When Jannai the King[1] killed our rabbis, R. Jehoshua ben Perabjah[2] and Jeshu fled to Alexandria of Egypt.  When there was peace, Shimon ben Shetah sent to him.  “From [Jerusalem] the city of holiness to thee Alexandria of Egypt:  my husband stays in thy midst and I sit forsaken.”  He came and found himself at a certain inn; they showed him great honor.  He said, “How beautiful is this inn.”  Jesus said to him, “Rabbi [the hostess] has narrow eyes!”  He said, “Fool, do you pay attention to such things.”  He sent out four hundred trumpets and cast him out.  Jesus came before him many times thereafter, pleading, “Receive me back.”  But Jehoshua did not receive him.  One day R. Jehoshua was saying Shema  and Jesus came before him.  R. Jehoshua signaled that he would receive Jesus, but Jesus thought that the rabbi repelled him.  Then Jesus went out and hung up a title and worshipped it.  R. Jehoshua said to him, “Return [to the teaching of your fathers]” but Jesus said, “I have learned from you that everyone who sins and causes others to sin is given no chance to repent.”  Thus a teacher had said, Jesus the Nazarene practiced magic and led astray and deceived Israel.  [b. Sanh. 107b] 

 

Rabbi Eliezer said to the sages, “Did not Ben Stada bring spells from Egypt in a cut on his flesh?”  They replied, “He was a fool and one does not prove anything from a fool.”  Ben Stada is Ben Pandira.  Rabbi Hisda [a Babylonian teacher of the third century] said, “The husband was Stada, the paramour was Pandira.”   The husband was Pappos ben Jehudah; the mother was Stada.  The mother was Miriam [Mary], the dresser of women’s hair—as we say in Pumbeditha {a Babylonian town where there was a famous rabbinical college], “Such a one has been false to her husband”  [Shaddath 104b]

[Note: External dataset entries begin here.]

Escherichia coli NCTC9082

Carbohydrate-active enzymes of this genome, by CAZy family (locus or protein name [GenBank protein]).
Taxonomy ID: 562
Lineage: cellular organisms; Bacteria; Pseudomonadati; Pseudomonadota; Gammaproteobacteria; Enterobacterales; Enterobacteriaceae; Escherichia
Glycoside Hydrolases (GH) in 48 proteins; GlycosylTransferases (GT) in 42 proteins; Carbohydrate Esterases (CE) in 6 proteins; Carbohydrate-Binding Modules (CBM) in 8 proteins

GH1
  NCTC9082_00963 (BglA) [VDY92691.1]
  NCTC9082_04919 (Bglh_2) [VDY96412.1]
  NCTC9082_01175 (AscB) [VDY92894.1]
  NCTC9082_02382 (CelA) [VDY94029.1]
GH2
  NCTC9082_00650 (EbgA) [VDY92392.1]
  NCTC9082_03745 (LacZ) [VDY95323.1]
  NCTC9082_02265 (UidA) [VDY93918.1]
GH3
  NCTC9082_02919 (NagZ) [VDY94538.1]
  NCTC9082_01719 (BglX) [VDY93407.1]
GH4
  NCTC9082_02140 (CelF) [VDY93801.1]
  NCTC9082_04492 (MelA) [VDY96034.1]
  NCTC9082_00023 (AglB) (fragment) [VDY91795.1]
GH8
  NCTC9082_00197 (YhjM) [VDY91959.1]
GH13
  NCTC9082_02650 (GtfA) (fragment) [VDY94288.1]
  NCTC9082_01946 (AmyA) [VDY93615.1]
  NCTC9082_02649 (fragment) [VDY94287.1]
  NCTC9082_00145 (MalS) [VDY91914.1]
  NCTC9082_04297 (TreC) [VDY95846.1]
GH23
  NCTC9082_04105 (SlT) [VDY95661.1]
  NCTC9082_02855 (EmtA) [VDY94475.1]
  NCTC9082_01313 (MltF) [VDY93015.1]
  NCTC9082_00892 (MltC) [VDY92623.1]
GH23+CBM50+CBM50
  NCTC9082_03865 (MltD) [VDY95438.1]
GH24
  NCTC9082_02335 [VDY93985.1]
  NCTC9082_02737 (YdfQ) [VDY94371.1]
  NCTC9082_02576 [VDY94217.1]
GH25
  NCTC9082_01755 (YegX) [VDY93440.1]
GH31
  NCTC9082_00052 (YicI) [VDY91822.1]
GH32
  NCTC9082_01506 (CscA) [VDY93197.1]
GH37
  NCTC9082_00209 (TreF) [VDY91971.1]
  NCTC9082_02851 (TreA) [VDY94471.1]
GH38
  NCTC9082_03383 (MngB) [VDY94979.1]
GH63
  NCTC9082_00646 (YgjK) [VDY92388.1]
GH65
  NCTC9082_02642 (KojP) [VDY94280.1]
GH73
  NCTC9082_02946 (FlgJ) [VDY94563.1]
GH77
  NCTC9082_00317 (MalQ) [VDY92077.1]
GH102
  NCTC9082_01068 (MltA) [VDY92790.1]
GH103
  NCTC9082_01190 (MltB) [VDY92909.1]
GH127
  NCTC9082_00130 (Ybl149) [VDY91899.1]
GH186
  NCTC9082_02979 (MdoG) [VDY94596.1]
  NCTC9082_02493 (MdoD) [VDY94138.1]
GHnc
  NCTC9082_00146 (BaX) [VDY91915.1]
  NCTC9082_01021 (fragment) [VDY92748.1]
  NCTC9082_02929 (YceG) [VDY94548.1]
GT1
  NCTC9082_03038 [VDY94651.1]
GT2
  NCTC9082_01802 (WcaE) [VDY93482.1]
  NCTC9082_01601 (YfbF) [VDY93291.1]
  NCTC9082_00092 (Hyad_1) [VDY91861.1]
  NCTC9082_01824 (KfoC) [VDY93503.1]
  NCTC9082_02978 (ModH) [VDY94595.1]
  NCTC9082_01798 (WcaA) [VDY93478.1]
  NCTC9082_01823 [VDY93502.1]
  NCTC9082_03730 (IcaA) [VDY95308.1]
  NCTC9082_00195 (BcsA) [VDY91957.1]
  NCTC9082_03081 (PgaC) [VDY94691.1]
GT4
  NCTC9082_00079 (RfaG) [VDY91848.1]
  NCTC9082_04244 (MshA) [VDY95795.1]
  NCTC9082_01807 (WcaI) [VDY93487.1]
  NCTC9082_01813 (WcaL) [VDY93493.1]
  NCTC9082_00084 (RfaK) [VDY91853.1]
GT5
  NCTC9082_00302 (GlgA) [VDY92062.1]
GT8
  NCTC9082_00081 (RfaI) [VDY91850.1]
  NCTC9082_00083 (RfaJ) [VDY91852.1]
GT9
  NCTC9082_00078 (WaaQ) [VDY91847.1]
  NCTC9082_00086 (RfaC) [VDY91855.1]
  NCTC9082_00087 (RfaF) [VDY91856.1]
GT19
  NCTC9082_03897 (LpxB) [VDY95463.1]
GT20
  NCTC9082_01976 (OtsA) [VDY93642.1]
GT26
  NCTC9082_04842 (RffM) [VDY96343.1]
GT28
  NCTC9082_04004 (MurG) [VDY95566.1]
GT30
  NCTC9082_00076 (KdtA) [VDY91846.1]
GT32
  NCTC9082_01822 [VDY93501.1]
GT35
  NCTC9082_00303 (GlgP) [VDY92063.1]
  NCTC9082_00316 (MalP) [VDY92076.1]
GT51
  NCTC9082_00337 (MrcA) [VDY92097.1]
  NCTC9082_00510 (MtgA) [VDY92260.1]
  NCTC9082_03930 (MrcB) [VDY95495.1]
  NCTC9082_01355 (Pbpc_1) (fragment) [VDY93053.1]
  NCTC9082_01356 (Pbpc_2) (fragment) [VDY93054.1]
GT56
  NCTC9082_04844 (RffT) (fragment) [VDY96345.1]
GT83
  NCTC9082_01598 (ArnT) [VDY93288.1]
GT119
  NCTC9082_03476 (MrdB) [VDY95064.1]
  NCTC9082_04005 (FtsW) [VDY95567.1]
GT120
  NCTC9082_04843 (WecF) [VDY96344.1]
GT121
  NCTC9082_00085 (RfaL) [VDY91854.1]
GTnc
  NCTC9082_01800 (WcaC) [VDY93480.1]
CE4+GH153
  NCTC9082_03080 (PgaB) [VDY94690.1]
CE8
  NCTC9082_03342 (YbhC) [VDY94945.1]
CE9
  NCTC9082_00589 (AgaA) [VDY92333.1]
  NCTC9082_03437 (NagA) [VDY95033.1]
CE11
  NCTC9082_03998 (LpxC) [VDY95560.1]
CEnc
  NCTC9082_04194 (YjhS) [VDY95747.1]
CBM34+GH13
  NCTC9082_03695 (MalZ) [VDY95273.1]
CBM48+GH13
  NCTC9082_00300 (GlgX) [VDY92060.1]
  NCTC9082_00299 (GlgB) [VDY92059.1]
CBM50
  NCTC9082_01138 (NlpD) [VDY92857.1]
  NCTC9082_01001 (YgeR) [VDY92729.1]
  NCTC9082_01227 (YgaU) [VDY92939.1]
  NCTC9082_02015 [VDY93680.1]
Organism: Brassica rapa
Source: MapMan bin assignment (PLAZA 5.0)

I catalytic components (3):
BraA07t28807Z, BraA07t30016Z, BraA09t40502Z

II catalytic components (6):
BraA01t00274Z, BraA01t01245Z, BraA03t14364Z, BraA08t33480Z, BraA08t33520Z, BraA08t34114Z

III catalytic components (2):
BraA02t05745Z, BraA06t27547Z

IV catalytic components (3):
BraA09t36984Z BraA05t22003Z BraA01t02634Z

V catalytic components (2):
BraA03t11476Z, BraA05t22003Z

I-V shared regulatory components (36):
BraA10t44808Z, BraA09t36001Z, BraA09t40451Z, BraA06t24008Z, BraA08t33130Z, BraA05t21518Z, BraA09t38417Z, BraA09t36718Z, BraA10t43718Z, BraA07t28014Z, BraA04t16951Z, BraA04t17798Z, BraA03t13419Z, BraA09t40623Z, BraA10t43236Z, BraA02t05814Z, BraA08t35261Z, BraA04t16424Z, BraA03t10501Z, BraA07t29789Z, BraA03t10283Z, BraA09t39977Z, BraA08t32198Z, BraSC277t45950Z, BraA05t20689Z,
BraA04t18608Z, BraA01t03189Z, BraA02t08164Z, BraA03t09777Z, BraA03t10562Z, BraA01t02037Z, BraA08t33228Z, BraA04t16234Z, BraA02t05008Z, BraA07t28320Z, BraA01t03351Z

MapMan bin: RNA biosynthesis > DNA-dependent RNA polymerase (Pol) complexes
Identifier: 15.1
Parent terms: is a RNA biosynthesis
Child terms with annotated genes: RNA biosynthesis > DNA-dependent RNA polymerase (Pol) complexes > Pol I catalytic components (3); RNA biosynthesis > DNA-dependent RNA polymerase (Pol) complexes > Pol II catalytic components (6); RNA biosynthesis > DNA-dependent RNA polymerase (Pol) complexes > Pol III catalytic components (2); RNA biosynthesis > DNA-dependent RNA polymerase (Pol) complexes > Pol IV catalytic components (3); RNA biosynthesis > DNA-dependent RNA polymerase (Pol) complexes > Pol V catalytic components (2); RNA biosynthesis > DNA-dependent RNA polymerase (Pol) complexes > Pol I-V shared regulatory components (36)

            “He that cuts marks on his flesh.”  Rabbi Eliezer condemns, the wise permit.  He said to them, “Did not Yeshu ben Stada [Jesus] learn only in this way?”  They said to him “Because of one fool, are we to destroy all discerning people?”

            There shall no evil befall thee.”  This means that evil dreams and evil thoughts will not tempt you7; “neither shall any plague come near thy dwelling” (Ps. 91:10) means that you will not have a son or disciple who burns his food in public like Jesus of Nazareth [b. Sanh. 103a]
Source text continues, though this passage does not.